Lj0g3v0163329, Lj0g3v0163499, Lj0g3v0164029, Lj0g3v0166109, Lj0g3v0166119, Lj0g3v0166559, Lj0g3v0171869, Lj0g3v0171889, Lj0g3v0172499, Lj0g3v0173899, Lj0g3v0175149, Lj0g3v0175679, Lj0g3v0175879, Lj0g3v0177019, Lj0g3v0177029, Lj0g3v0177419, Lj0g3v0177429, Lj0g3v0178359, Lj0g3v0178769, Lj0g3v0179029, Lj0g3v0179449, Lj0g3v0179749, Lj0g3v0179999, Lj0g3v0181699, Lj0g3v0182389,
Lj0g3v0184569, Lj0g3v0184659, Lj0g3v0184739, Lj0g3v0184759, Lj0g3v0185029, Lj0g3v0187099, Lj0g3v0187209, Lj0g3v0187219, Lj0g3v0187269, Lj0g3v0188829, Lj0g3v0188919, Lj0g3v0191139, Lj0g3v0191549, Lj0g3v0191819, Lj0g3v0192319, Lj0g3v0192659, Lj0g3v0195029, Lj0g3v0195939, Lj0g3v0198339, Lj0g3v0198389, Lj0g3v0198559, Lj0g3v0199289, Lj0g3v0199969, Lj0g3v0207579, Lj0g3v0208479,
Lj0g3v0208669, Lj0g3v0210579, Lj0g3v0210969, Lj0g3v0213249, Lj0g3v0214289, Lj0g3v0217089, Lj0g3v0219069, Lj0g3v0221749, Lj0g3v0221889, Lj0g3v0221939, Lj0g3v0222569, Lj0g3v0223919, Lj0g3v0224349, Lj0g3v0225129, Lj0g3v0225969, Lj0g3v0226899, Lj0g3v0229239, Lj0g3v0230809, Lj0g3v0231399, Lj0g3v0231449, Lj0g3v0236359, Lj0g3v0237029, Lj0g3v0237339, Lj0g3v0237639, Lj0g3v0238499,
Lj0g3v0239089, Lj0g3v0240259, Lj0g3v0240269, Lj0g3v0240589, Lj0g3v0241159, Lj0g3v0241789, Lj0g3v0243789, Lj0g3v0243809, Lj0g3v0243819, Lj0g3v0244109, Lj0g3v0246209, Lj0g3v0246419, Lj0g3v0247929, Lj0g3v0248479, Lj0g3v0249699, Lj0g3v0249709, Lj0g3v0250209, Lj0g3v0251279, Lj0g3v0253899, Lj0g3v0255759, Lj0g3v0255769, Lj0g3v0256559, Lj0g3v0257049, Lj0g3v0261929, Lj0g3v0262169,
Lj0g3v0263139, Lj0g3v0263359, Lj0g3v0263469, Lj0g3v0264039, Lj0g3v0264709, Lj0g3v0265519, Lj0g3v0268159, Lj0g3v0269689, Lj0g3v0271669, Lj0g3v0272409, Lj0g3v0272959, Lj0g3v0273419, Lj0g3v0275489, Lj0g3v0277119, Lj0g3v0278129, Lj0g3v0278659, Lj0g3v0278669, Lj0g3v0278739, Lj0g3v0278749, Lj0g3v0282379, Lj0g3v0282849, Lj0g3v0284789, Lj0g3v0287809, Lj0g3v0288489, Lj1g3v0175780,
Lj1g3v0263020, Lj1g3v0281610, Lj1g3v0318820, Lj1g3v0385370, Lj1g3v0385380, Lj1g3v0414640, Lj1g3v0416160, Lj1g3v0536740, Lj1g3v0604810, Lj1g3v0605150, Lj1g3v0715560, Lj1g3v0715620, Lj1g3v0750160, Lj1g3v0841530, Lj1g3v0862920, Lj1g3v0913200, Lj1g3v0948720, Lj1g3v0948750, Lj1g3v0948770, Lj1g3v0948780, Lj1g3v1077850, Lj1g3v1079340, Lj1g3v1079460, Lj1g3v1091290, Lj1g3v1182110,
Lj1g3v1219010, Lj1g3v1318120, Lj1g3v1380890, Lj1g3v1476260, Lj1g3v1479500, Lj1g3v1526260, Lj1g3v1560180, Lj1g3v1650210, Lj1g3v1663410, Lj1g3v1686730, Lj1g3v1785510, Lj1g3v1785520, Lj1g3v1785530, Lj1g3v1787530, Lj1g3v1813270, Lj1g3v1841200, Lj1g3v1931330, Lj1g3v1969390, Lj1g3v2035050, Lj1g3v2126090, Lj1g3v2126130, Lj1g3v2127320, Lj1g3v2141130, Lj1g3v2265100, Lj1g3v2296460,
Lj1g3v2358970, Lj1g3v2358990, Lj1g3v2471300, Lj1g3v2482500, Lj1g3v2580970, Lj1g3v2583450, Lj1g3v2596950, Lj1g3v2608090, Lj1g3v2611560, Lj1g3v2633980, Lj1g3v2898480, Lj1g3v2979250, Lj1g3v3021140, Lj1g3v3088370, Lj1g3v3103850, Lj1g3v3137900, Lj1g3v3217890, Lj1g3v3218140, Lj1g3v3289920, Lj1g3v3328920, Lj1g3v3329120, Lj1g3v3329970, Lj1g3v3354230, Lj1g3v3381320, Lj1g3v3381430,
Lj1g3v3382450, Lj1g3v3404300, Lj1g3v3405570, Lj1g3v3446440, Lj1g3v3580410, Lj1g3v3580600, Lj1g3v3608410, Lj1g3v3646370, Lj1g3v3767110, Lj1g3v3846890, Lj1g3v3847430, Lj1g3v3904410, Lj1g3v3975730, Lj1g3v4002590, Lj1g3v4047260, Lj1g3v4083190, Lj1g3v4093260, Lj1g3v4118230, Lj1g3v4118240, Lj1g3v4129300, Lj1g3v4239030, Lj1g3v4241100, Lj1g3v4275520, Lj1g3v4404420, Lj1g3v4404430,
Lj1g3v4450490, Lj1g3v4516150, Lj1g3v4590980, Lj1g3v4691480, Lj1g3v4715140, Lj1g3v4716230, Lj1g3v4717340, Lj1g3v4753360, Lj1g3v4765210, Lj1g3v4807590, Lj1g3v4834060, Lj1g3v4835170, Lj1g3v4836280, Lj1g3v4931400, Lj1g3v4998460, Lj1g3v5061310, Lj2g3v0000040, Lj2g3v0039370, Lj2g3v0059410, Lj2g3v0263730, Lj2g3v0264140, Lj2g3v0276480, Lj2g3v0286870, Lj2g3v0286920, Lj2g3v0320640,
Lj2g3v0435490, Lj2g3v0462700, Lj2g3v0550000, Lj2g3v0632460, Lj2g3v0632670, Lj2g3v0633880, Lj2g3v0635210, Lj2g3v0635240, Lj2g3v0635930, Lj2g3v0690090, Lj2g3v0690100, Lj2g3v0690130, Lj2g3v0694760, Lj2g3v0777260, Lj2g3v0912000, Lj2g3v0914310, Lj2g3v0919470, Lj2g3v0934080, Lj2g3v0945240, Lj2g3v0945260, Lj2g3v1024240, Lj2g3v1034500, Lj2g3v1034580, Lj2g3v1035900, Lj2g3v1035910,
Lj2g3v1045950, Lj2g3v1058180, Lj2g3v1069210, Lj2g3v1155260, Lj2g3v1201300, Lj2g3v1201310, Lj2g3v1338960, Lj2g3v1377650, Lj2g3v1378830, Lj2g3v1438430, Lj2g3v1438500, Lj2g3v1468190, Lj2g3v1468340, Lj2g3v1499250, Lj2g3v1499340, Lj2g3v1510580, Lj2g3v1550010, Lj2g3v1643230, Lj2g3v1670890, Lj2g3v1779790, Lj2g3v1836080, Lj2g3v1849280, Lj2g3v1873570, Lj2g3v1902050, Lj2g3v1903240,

----------

Work required: Retype each entry exactly, missing none.

Solution below:
Lj0g3v0163329, Lj0g3v0163499, Lj0g3v0164029, Lj0g3v0166109, Lj0g3v0166119, Lj0g3v0166559, Lj0g3v0171869, Lj0g3v0171889, Lj0g3v0172499, Lj0g3v0173899, Lj0g3v0175149, Lj0g3v0175679, Lj0g3v0175879, Lj0g3v0177019, Lj0g3v0177029, Lj0g3v0177419, Lj0g3v0177429, Lj0g3v0178359, Lj0g3v0178769, Lj0g3v0179029, Lj0g3v0179449, Lj0g3v0179749, Lj0g3v0179999, Lj0g3v0181699, Lj0g3v0182389,
Lj0g3v0184569, Lj0g3v0184659, Lj0g3v0184739, Lj0g3v0184759, Lj0g3v0185029, Lj0g3v0187099, Lj0g3v0187209, Lj0g3v0187219, Lj0g3v0187269, Lj0g3v0188829, Lj0g3v0188919, Lj0g3v0191139, Lj0g3v0191549, Lj0g3v0191819, Lj0g3v0192319, Lj0g3v0192659, Lj0g3v0195029, Lj0g3v0195939, Lj0g3v0198339, Lj0g3v0198389, Lj0g3v0198559, Lj0g3v0199289, Lj0g3v0199969, Lj0g3v0207579, Lj0g3v0208479,
Lj0g3v0208669, Lj0g3v0210579, Lj0g3v0210969, Lj0g3v0213249, Lj0g3v0214289, Lj0g3v0217089, Lj0g3v0219069, Lj0g3v0221749, Lj0g3v0221889, Lj0g3v0221939, Lj0g3v0222569, Lj0g3v0223919, Lj0g3v0224349, Lj0g3v0225129, Lj0g3v0225969, Lj0g3v0226899, Lj0g3v0229239, Lj0g3v0230809, Lj0g3v0231399, Lj0g3v0231449, Lj0g3v0236359, Lj0g3v0237029, Lj0g3v0237339, Lj0g3v0237639, Lj0g3v0238499,
Lj0g3v0239089, Lj0g3v0240259, Lj0g3v0240269, Lj0g3v0240589, Lj0g3v0241159, Lj0g3v0241789, Lj0g3v0243789, Lj0g3v0243809, Lj0g3v0243819, Lj0g3v0244109, Lj0g3v0246209, Lj0g3v0246419, Lj0g3v0247929, Lj0g3v0248479, Lj0g3v0249699, Lj0g3v0249709, Lj0g3v0250209, Lj0g3v0251279, Lj0g3v0253899, Lj0g3v0255759, Lj0g3v0255769, Lj0g3v0256559, Lj0g3v0257049, Lj0g3v0261929, Lj0g3v0262169,
Lj0g3v0263139, Lj0g3v0263359, Lj0g3v0263469, Lj0g3v0264039, Lj0g3v0264709, Lj0g3v0265519, Lj0g3v0268159, Lj0g3v0269689, Lj0g3v0271669, Lj0g3v0272409, Lj0g3v0272959, Lj0g3v0273419, Lj0g3v0275489, Lj0g3v0277119, Lj0g3v0278129, Lj0g3v0278659, Lj0g3v0278669, Lj0g3v0278739, Lj0g3v0278749, Lj0g3v0282379, Lj0g3v0282849, Lj0g3v0284789, Lj0g3v0287809, Lj0g3v0288489, Lj1g3v0175780,
Lj1g3v0263020, Lj1g3v0281610, Lj1g3v0318820, Lj1g3v0385370, Lj1g3v0385380, Lj1g3v0414640, Lj1g3v0416160, Lj1g3v0536740, Lj1g3v0604810, Lj1g3v0605150, Lj1g3v0715560, Lj1g3v0715620, Lj1g3v0750160, Lj1g3v0841530, Lj1g3v0862920, Lj1g3v0913200, Lj1g3v0948720, Lj1g3v0948750, Lj1g3v0948770, Lj1g3v0948780, Lj1g3v1077850, Lj1g3v1079340, Lj1g3v1079460, Lj1g3v1091290, Lj1g3v1182110,
Lj1g3v1219010, Lj1g3v1318120, Lj1g3v1380890, Lj1g3v1476260, Lj1g3v1479500, Lj1g3v1526260, Lj1g3v1560180, Lj1g3v1650210, Lj1g3v1663410, Lj1g3v1686730, Lj1g3v1785510, Lj1g3v1785520, Lj1g3v1785530, Lj1g3v1787530, Lj1g3v1813270, Lj1g3v1841200, Lj1g3v1931330, Lj1g3v1969390, Lj1g3v2035050, Lj1g3v2126090, Lj1g3v2126130, Lj1g3v2127320, Lj1g3v2141130, Lj1g3v2265100, Lj1g3v2296460,
Lj1g3v2358970, Lj1g3v2358990, Lj1g3v2471300, Lj1g3v2482500, Lj1g3v2580970, Lj1g3v2583450, Lj1g3v2596950, Lj1g3v2608090, Lj1g3v2611560, Lj1g3v2633980, Lj1g3v2898480, Lj1g3v2979250, Lj1g3v3021140, Lj1g3v3088370, Lj1g3v3103850, Lj1g3v3137900, Lj1g3v3217890, Lj1g3v3218140, Lj1g3v3289920, Lj1g3v3328920, Lj1g3v3329120, Lj1g3v3329970, Lj1g3v3354230, Lj1g3v3381320, Lj1g3v3381430,
Lj1g3v3382450, Lj1g3v3404300, Lj1g3v3405570, Lj1g3v3446440, Lj1g3v3580410, Lj1g3v3580600, Lj1g3v3608410, Lj1g3v3646370, Lj1g3v3767110, Lj1g3v3846890, Lj1g3v3847430, Lj1g3v3904410, Lj1g3v3975730, Lj1g3v4002590, Lj1g3v4047260, Lj1g3v4083190, Lj1g3v4093260, Lj1g3v4118230, Lj1g3v4118240, Lj1g3v4129300, Lj1g3v4239030, Lj1g3v4241100, Lj1g3v4275520, Lj1g3v4404420, Lj1g3v4404430,
Lj1g3v4450490, Lj1g3v4516150, Lj1g3v4590980, Lj1g3v4691480, Lj1g3v4715140, Lj1g3v4716230, Lj1g3v4717340, Lj1g3v4753360, Lj1g3v4765210, Lj1g3v4807590, Lj1g3v4834060, Lj1g3v4835170, Lj1g3v4836280, Lj1g3v4931400, Lj1g3v4998460, Lj1g3v5061310, Lj2g3v0000040, Lj2g3v0039370, Lj2g3v0059410, Lj2g3v0263730, Lj2g3v0264140, Lj2g3v0276480, Lj2g3v0286870, Lj2g3v0286920, Lj2g3v0320640,
Lj2g3v0435490, Lj2g3v0462700, Lj2g3v0550000, Lj2g3v0632460, Lj2g3v0632670, Lj2g3v0633880, Lj2g3v0635210, Lj2g3v0635240, Lj2g3v0635930, Lj2g3v0690090, Lj2g3v0690100, Lj2g3v0690130, Lj2g3v0694760, Lj2g3v0777260, Lj2g3v0912000, Lj2g3v0914310, Lj2g3v0919470, Lj2g3v0934080, Lj2g3v0945240, Lj2g3v0945260, Lj2g3v1024240, Lj2g3v1034500, Lj2g3v1034580, Lj2g3v1035900, Lj2g3v1035910,
Lj2g3v1045950, Lj2g3v1058180, Lj2g3v1069210, Lj2g3v1155260, Lj2g3v1201300, Lj2g3v1201310, Lj2g3v1338960, Lj2g3v1377650, Lj2g3v1378830, Lj2g3v1438430, Lj2g3v1438500, Lj2g3v1468190, Lj2g3v1468340, Lj2g3v1499250, Lj2g3v1499340, Lj2g3v1510580, Lj2g3v1550010, Lj2g3v1643230, Lj2g3v1670890, Lj2g3v1779790, Lj2g3v1836080, Lj2g3v1849280, Lj2g3v1873570, Lj2g3v1902050, Lj2g3v1903240,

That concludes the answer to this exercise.